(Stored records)
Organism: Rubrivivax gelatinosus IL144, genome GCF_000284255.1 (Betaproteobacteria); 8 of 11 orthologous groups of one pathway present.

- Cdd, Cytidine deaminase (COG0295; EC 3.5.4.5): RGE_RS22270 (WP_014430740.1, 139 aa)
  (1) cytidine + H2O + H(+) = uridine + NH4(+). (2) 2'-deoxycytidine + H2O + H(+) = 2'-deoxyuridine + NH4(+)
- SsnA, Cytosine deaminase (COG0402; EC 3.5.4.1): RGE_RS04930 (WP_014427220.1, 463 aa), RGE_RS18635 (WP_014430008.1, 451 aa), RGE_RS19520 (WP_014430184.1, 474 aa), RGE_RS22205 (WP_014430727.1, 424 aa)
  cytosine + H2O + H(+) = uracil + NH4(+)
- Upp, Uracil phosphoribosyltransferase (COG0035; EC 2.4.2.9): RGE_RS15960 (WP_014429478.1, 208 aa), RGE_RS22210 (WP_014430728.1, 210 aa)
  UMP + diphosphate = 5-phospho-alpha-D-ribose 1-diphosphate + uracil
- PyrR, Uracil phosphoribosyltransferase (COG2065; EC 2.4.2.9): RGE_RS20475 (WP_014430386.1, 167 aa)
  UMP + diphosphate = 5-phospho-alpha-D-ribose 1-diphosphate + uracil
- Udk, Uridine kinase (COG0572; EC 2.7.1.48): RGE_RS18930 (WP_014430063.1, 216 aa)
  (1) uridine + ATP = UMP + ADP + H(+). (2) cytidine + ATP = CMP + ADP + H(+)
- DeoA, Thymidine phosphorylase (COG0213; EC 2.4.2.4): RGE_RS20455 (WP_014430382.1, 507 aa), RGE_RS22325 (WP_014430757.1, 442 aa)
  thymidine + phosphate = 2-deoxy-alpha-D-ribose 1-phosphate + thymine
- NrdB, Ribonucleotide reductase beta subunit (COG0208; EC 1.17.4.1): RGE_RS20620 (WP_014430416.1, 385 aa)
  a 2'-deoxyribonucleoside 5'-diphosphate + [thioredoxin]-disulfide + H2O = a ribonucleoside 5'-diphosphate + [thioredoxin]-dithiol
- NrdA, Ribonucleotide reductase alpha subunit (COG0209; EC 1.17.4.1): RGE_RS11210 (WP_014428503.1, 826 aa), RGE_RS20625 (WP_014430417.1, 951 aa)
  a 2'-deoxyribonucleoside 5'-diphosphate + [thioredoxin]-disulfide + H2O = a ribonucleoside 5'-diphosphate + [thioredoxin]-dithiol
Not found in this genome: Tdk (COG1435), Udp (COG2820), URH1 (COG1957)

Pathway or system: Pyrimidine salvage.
* * *
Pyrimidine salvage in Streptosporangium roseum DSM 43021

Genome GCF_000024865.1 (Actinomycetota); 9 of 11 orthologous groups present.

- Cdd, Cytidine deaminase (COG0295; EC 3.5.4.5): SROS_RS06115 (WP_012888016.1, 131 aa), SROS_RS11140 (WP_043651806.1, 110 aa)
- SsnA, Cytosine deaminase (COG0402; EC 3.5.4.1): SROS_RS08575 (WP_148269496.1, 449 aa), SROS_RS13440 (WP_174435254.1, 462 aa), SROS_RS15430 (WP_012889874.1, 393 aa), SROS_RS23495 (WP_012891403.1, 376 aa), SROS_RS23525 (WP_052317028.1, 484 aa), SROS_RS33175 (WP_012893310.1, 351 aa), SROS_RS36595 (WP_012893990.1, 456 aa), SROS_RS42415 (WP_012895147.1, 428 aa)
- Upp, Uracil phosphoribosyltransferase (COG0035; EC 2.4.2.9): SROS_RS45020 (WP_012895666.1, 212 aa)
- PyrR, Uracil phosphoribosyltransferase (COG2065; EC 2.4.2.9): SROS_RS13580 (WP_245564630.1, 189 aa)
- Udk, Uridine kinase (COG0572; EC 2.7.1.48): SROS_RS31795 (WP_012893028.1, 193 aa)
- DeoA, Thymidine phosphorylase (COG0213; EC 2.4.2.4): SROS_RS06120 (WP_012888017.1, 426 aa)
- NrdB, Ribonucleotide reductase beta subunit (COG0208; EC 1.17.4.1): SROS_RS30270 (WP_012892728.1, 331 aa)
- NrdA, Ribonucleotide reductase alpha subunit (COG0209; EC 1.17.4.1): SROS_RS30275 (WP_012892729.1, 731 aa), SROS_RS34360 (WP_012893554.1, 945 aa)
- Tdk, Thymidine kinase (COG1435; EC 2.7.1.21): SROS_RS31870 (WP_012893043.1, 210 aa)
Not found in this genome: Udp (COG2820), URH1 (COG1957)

> **The problem**
Say how many lines above include "PyrR", please, and nothing else.

> **Task output**
2